▶ [TASK TO CARRY OUT]:
The records follow. Retype them without a single change.

Dataset excerpts
One subsystem of filtered-Reactions.tbl (DriesClose/Validation-PaRMMoSaHN), a genome-scale metabolic model of an organism or community that the file does not name: 24 reactions and 3 genes.

- CoA + 3-Oxoadipyl-CoA => Acetyl-CoA + Succinyl-CoA in the cytosol. Succinyl-CoA:acetyl-CoA C-acyltransferase (EC 2.3.1.9, 2.3.1.16), encoded by EGBHEG_13825 or EGBHEG_24725.
- Acetyl-CoA + Propionyl-CoA <=> CoA + 2-Methylacetoacetyl-CoA in the cytosol. acetyl-CoA:propanoyl-CoA 2-C-acetyltransferase (EC 2.3.1.9, 2.3.1.16), encoded by EGBHEG_13825 or EGBHEG_24725.
- Acetyl-CoA + Butyryl-CoA <=> CoA + 3-Oxohexanoyl-CoA in the cytosol. butanoyl-CoA:acetyl-CoA C-butanoyltransferase (EC 2.3.1.9, 2.3.1.16), encoded by EGBHEG_13825 or EGBHEG_24725.
- Acetyl-CoA + Octanoyl-CoA <=> CoA + 3-Oxodecanoyl-CoA in the cytosol. Octanoyl-CoA:acetyl-CoA C-acyltransferase (EC 2.3.1.9, 2.3.1.16), encoded by EGBHEG_13825 or EGBHEG_24725.
- Acetyl-CoA + Myristoyl-CoA <=> CoA + 3-Oxopalmitoyl-CoA in the cytosol. myristoyl-CoA:acetylCoA C-myristoyltransferase (EC 2.3.1.9, 2.3.1.16), encoded by EGBHEG_13825 or EGBHEG_24725.
- Acetyl-CoA + Decanoyl-CoA <=> CoA + 3-Oxododecanoyl-CoA in the cytosol. Decanoyl-CoA:acetyl-CoA C-acyltransferase (EC 2.3.1.9, 2.3.1.16), encoded by EGBHEG_13825 or EGBHEG_24725.
- Acetyl-CoA + Hexanoyl-CoA <=> CoA + 3-Oxooctanoyl-CoA in the cytosol. Hexanoyl-CoA:acetyl-CoA C-acyltransferase (EC 2.3.1.9, 2.3.1.16), encoded by EGBHEG_13825 or EGBHEG_24725.
- CoA + Benzoyl acetyl-CoA <=> H+ + Acetyl-CoA + Benzoyl-CoA in the cytosol. rxn03796 (EC 2.3.1.9, 2.3.1.16), encoded by EGBHEG_13825 or EGBHEG_24725.
- Acetyl-CoA + Acyl-CoA <=> CoA + 3-Oxoacyl-CoA in the cytosol. Acyl-CoA:acetyl-CoA C-acyltransferase (EC 2.3.1.9, 2.3.1.16), encoded by EGBHEG_13825 or EGBHEG_24725.
- Acetyl-CoA + Lauroyl-CoA <=> CoA + 3-Oxotetradecanoyl-CoA in the cytosol. Lauroyl-CoA:acetyl-CoA C-acyltransferase (EC 2.3.1.9, 2.3.1.16), encoded by EGBHEG_13825 or EGBHEG_24725.
- Acetyl-CoA + OPC6-CoA <=> CoA + 3-Oxo-OPC8-CoA in the cytosol. rxn07681 (EC 2.3.1.9, 2.3.1.16), encoded by EGBHEG_13825 or EGBHEG_24725.
- Acetyl-CoA + OPC4-CoA <=> CoA + 3-Oxo-OPC6-CoA in the cytosol. rxn07685 (EC 2.3.1.9, 2.3.1.16), encoded by EGBHEG_13825 or EGBHEG_24725.
- Acetyl-CoA + (+)-7-Isojasmonic acid CoA <=> CoA + 3-Oxo-OPC4-CoA in the cytosol. rxn07689 (EC 2.3.1.9, 2.3.1.16), encoded by EGBHEG_13825 or EGBHEG_24725.
- Acetyl-CoA + (4Z,7Z,10Z,13Z,16Z,19Z)-Docosahexaenoyl-CoA <=> CoA + (6Z,9Z,12Z,15Z,18Z,21Z)-3-Oxotetracosahexa-6,9,12,15,18,21-enoyl-CoA in the cytosol. rxn07727 (EC 2.3.1.9, 2.3.1.16), encoded by EGBHEG_13825 or EGBHEG_24725.
- Acetyl-CoA + (4Z,7Z,10Z,13Z,16Z)-Docosapentaenoyl-CoA <=> CoA + (6Z,9Z,12Z,15Z,18Z)-3-Oxotetracosapenta-6,9,12,15,18-enoyl-CoA in the cytosol. rxn07743 (EC 2.3.1.9, 2.3.1.16), encoded by EGBHEG_13825 or EGBHEG_24725.
- CoA + 7-Methyl-3-oxo-6-octenoyl-CoA <=> Acetyl-CoA + 5-Methylhex-4-enoyl-CoA in the cytosol. 7-methyl-3-oxo-6-octenoyl-CoA:acetyl-CoA C-acyltransferase (EC 2.3.1.9, 2.3.1.16), encoded by EGBHEG_13825 or EGBHEG_24725.
- CoA + 5-Methyl-3-oxo-4-hexenoyl-CoA <=> H+ + Acetyl-CoA + Dimethylacryloyl-CoA in the cytosol. 3-methylcrotonyl-CoA:acetyl-CoA C-acyltransferase (EC 2.3.1.9, 2.3.1.16), encoded by EGBHEG_13825 or EGBHEG_24725.
- CoA + 3alpha,7alpha-Dihydroxy-5beta-24-oxocholestanoyl-CoA => Propionyl-CoA + Chenodeoxyglycocholoyl-CoA in the cytosol. acetyl-CoA C-acyltransferase, putative / 3-ketoacyl-CoA thiolase, putative (EC 2.3.1.9, 2.3.1.16), encoded by EGBHEG_13825 or EGBHEG_24725.
- CoA + 3-Oxostearoyl-CoA => H+ + Acetyl-CoA + Palmitoyl-CoA in the cytosol. 3-ketoacyl-CoA thiolase (EC 2.3.1.9, 2.3.1.16), encoded by EGBHEG_13825 or EGBHEG_24725.
- O2 + Palmitoyl-CoA => H2O2 + (2E)-Hexadecenoyl-CoA in the cytosol. acyl-CoA oxidase (hexadecanoyl-CoA), peroxisomal (EC 1.3.3.6), encoded by EGBHEG_25185.
- H+ + O2 + strcoa => H2O2 + (2E)-Octadecenoyl-CoA in the cytosol. acyl-CoA oxidase (octadecanoyl-CoA), peroxisomal (EC 1.3.3.6), encoded by EGBHEG_25185.
- O2 + Myristoyl-CoA => H2O2 + (2E)-Tetradecenoyl-CoA in the cytosol. acyl-CoA oxidase (EC 1.3.3.6), encoded by EGBHEG_25185.
- O2 + Lauroyl-CoA => H2O2 + (2E)-Dodecenoyl-CoA in the cytosol. acyl-CoA oxidase (dodecanoyl-CoA), peroxisomal (EC 1.3.3.6), encoded by EGBHEG_25185.
- O2 + Decanoyl-CoA => H2O2 + (2E)-Decenoyl-CoA in the cytosol. acyl-CoA oxidase (decanoyl-CoA), peroxisomal (EC 1.3.3.6), encoded by EGBHEG_25185.

Subsystem: fatty acid beta-oxidation II (peroxisome)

▶ [SOLUTION TO THIS EXERCISE]:
One subsystem of filtered-Reactions.tbl (DriesClose/Validation-PaRMMoSaHN), a genome-scale metabolic model of an organism or community that the file does not name: 24 reactions and 3 genes.

- CoA + 3-Oxoadipyl-CoA => Acetyl-CoA + Succinyl-CoA in the cytosol. Succinyl-CoA:acetyl-CoA C-acyltransferase (EC 2.3.1.9, 2.3.1.16), encoded by EGBHEG_13825 or EGBHEG_24725.
- Acetyl-CoA + Propionyl-CoA <=> CoA + 2-Methylacetoacetyl-CoA in the cytosol. acetyl-CoA:propanoyl-CoA 2-C-acetyltransferase (EC 2.3.1.9, 2.3.1.16), encoded by EGBHEG_13825 or EGBHEG_24725.
- Acetyl-CoA + Butyryl-CoA <=> CoA + 3-Oxohexanoyl-CoA in the cytosol. butanoyl-CoA:acetyl-CoA C-butanoyltransferase (EC 2.3.1.9, 2.3.1.16), encoded by EGBHEG_13825 or EGBHEG_24725.
- Acetyl-CoA + Octanoyl-CoA <=> CoA + 3-Oxodecanoyl-CoA in the cytosol. Octanoyl-CoA:acetyl-CoA C-acyltransferase (EC 2.3.1.9, 2.3.1.16), encoded by EGBHEG_13825 or EGBHEG_24725.
- Acetyl-CoA + Myristoyl-CoA <=> CoA + 3-Oxopalmitoyl-CoA in the cytosol. myristoyl-CoA:acetylCoA C-myristoyltransferase (EC 2.3.1.9, 2.3.1.16), encoded by EGBHEG_13825 or EGBHEG_24725.
- Acetyl-CoA + Decanoyl-CoA <=> CoA + 3-Oxododecanoyl-CoA in the cytosol. Decanoyl-CoA:acetyl-CoA C-acyltransferase (EC 2.3.1.9, 2.3.1.16), encoded by EGBHEG_13825 or EGBHEG_24725.
- Acetyl-CoA + Hexanoyl-CoA <=> CoA + 3-Oxooctanoyl-CoA in the cytosol. Hexanoyl-CoA:acetyl-CoA C-acyltransferase (EC 2.3.1.9, 2.3.1.16), encoded by EGBHEG_13825 or EGBHEG_24725.
- CoA + Benzoyl acetyl-CoA <=> H+ + Acetyl-CoA + Benzoyl-CoA in the cytosol. rxn03796 (EC 2.3.1.9, 2.3.1.16), encoded by EGBHEG_13825 or EGBHEG_24725.
- Acetyl-CoA + Acyl-CoA <=> CoA + 3-Oxoacyl-CoA in the cytosol. Acyl-CoA:acetyl-CoA C-acyltransferase (EC 2.3.1.9, 2.3.1.16), encoded by EGBHEG_13825 or EGBHEG_24725.
- Acetyl-CoA + Lauroyl-CoA <=> CoA + 3-Oxotetradecanoyl-CoA in the cytosol. Lauroyl-CoA:acetyl-CoA C-acyltransferase (EC 2.3.1.9, 2.3.1.16), encoded by EGBHEG_13825 or EGBHEG_24725.
- Acetyl-CoA + OPC6-CoA <=> CoA + 3-Oxo-OPC8-CoA in the cytosol. rxn07681 (EC 2.3.1.9, 2.3.1.16), encoded by EGBHEG_13825 or EGBHEG_24725.
- Acetyl-CoA + OPC4-CoA <=> CoA + 3-Oxo-OPC6-CoA in the cytosol. rxn07685 (EC 2.3.1.9, 2.3.1.16), encoded by EGBHEG_13825 or EGBHEG_24725.
- Acetyl-CoA + (+)-7-Isojasmonic acid CoA <=> CoA + 3-Oxo-OPC4-CoA in the cytosol. rxn07689 (EC 2.3.1.9, 2.3.1.16), encoded by EGBHEG_13825 or EGBHEG_24725.
- Acetyl-CoA + (4Z,7Z,10Z,13Z,16Z,19Z)-Docosahexaenoyl-CoA <=> CoA + (6Z,9Z,12Z,15Z,18Z,21Z)-3-Oxotetracosahexa-6,9,12,15,18,21-enoyl-CoA in the cytosol. rxn07727 (EC 2.3.1.9, 2.3.1.16), encoded by EGBHEG_13825 or EGBHEG_24725.
- Acetyl-CoA + (4Z,7Z,10Z,13Z,16Z)-Docosapentaenoyl-CoA <=> CoA + (6Z,9Z,12Z,15Z,18Z)-3-Oxotetracosapenta-6,9,12,15,18-enoyl-CoA in the cytosol. rxn07743 (EC 2.3.1.9, 2.3.1.16), encoded by EGBHEG_13825 or EGBHEG_24725.
- CoA + 7-Methyl-3-oxo-6-octenoyl-CoA <=> Acetyl-CoA + 5-Methylhex-4-enoyl-CoA in the cytosol. 7-methyl-3-oxo-6-octenoyl-CoA:acetyl-CoA C-acyltransferase (EC 2.3.1.9, 2.3.1.16), encoded by EGBHEG_13825 or EGBHEG_24725.
- CoA + 5-Methyl-3-oxo-4-hexenoyl-CoA <=> H+ + Acetyl-CoA + Dimethylacryloyl-CoA in the cytosol. 3-methylcrotonyl-CoA:acetyl-CoA C-acyltransferase (EC 2.3.1.9, 2.3.1.16), encoded by EGBHEG_13825 or EGBHEG_24725.
- CoA + 3alpha,7alpha-Dihydroxy-5beta-24-oxocholestanoyl-CoA => Propionyl-CoA + Chenodeoxyglycocholoyl-CoA in the cytosol. acetyl-CoA C-acyltransferase, putative / 3-ketoacyl-CoA thiolase, putative (EC 2.3.1.9, 2.3.1.16), encoded by EGBHEG_13825 or EGBHEG_24725.
- CoA + 3-Oxostearoyl-CoA => H+ + Acetyl-CoA + Palmitoyl-CoA in the cytosol. 3-ketoacyl-CoA thiolase (EC 2.3.1.9, 2.3.1.16), encoded by EGBHEG_13825 or EGBHEG_24725.
- O2 + Palmitoyl-CoA => H2O2 + (2E)-Hexadecenoyl-CoA in the cytosol. acyl-CoA oxidase (hexadecanoyl-CoA), peroxisomal (EC 1.3.3.6), encoded by EGBHEG_25185.
- H+ + O2 + strcoa => H2O2 + (2E)-Octadecenoyl-CoA in the cytosol. acyl-CoA oxidase (octadecanoyl-CoA), peroxisomal (EC 1.3.3.6), encoded by EGBHEG_25185.
- O2 + Myristoyl-CoA => H2O2 + (2E)-Tetradecenoyl-CoA in the cytosol. acyl-CoA oxidase (EC 1.3.3.6), encoded by EGBHEG_25185.
- O2 + Lauroyl-CoA => H2O2 + (2E)-Dodecenoyl-CoA in the cytosol. acyl-CoA oxidase (dodecanoyl-CoA), peroxisomal (EC 1.3.3.6), encoded by EGBHEG_25185.
- O2 + Decanoyl-CoA => H2O2 + (2E)-Decenoyl-CoA in the cytosol. acyl-CoA oxidase (decanoyl-CoA), peroxisomal (EC 1.3.3.6), encoded by EGBHEG_25185.

Subsystem: fatty acid beta-oxidation II (peroxisome)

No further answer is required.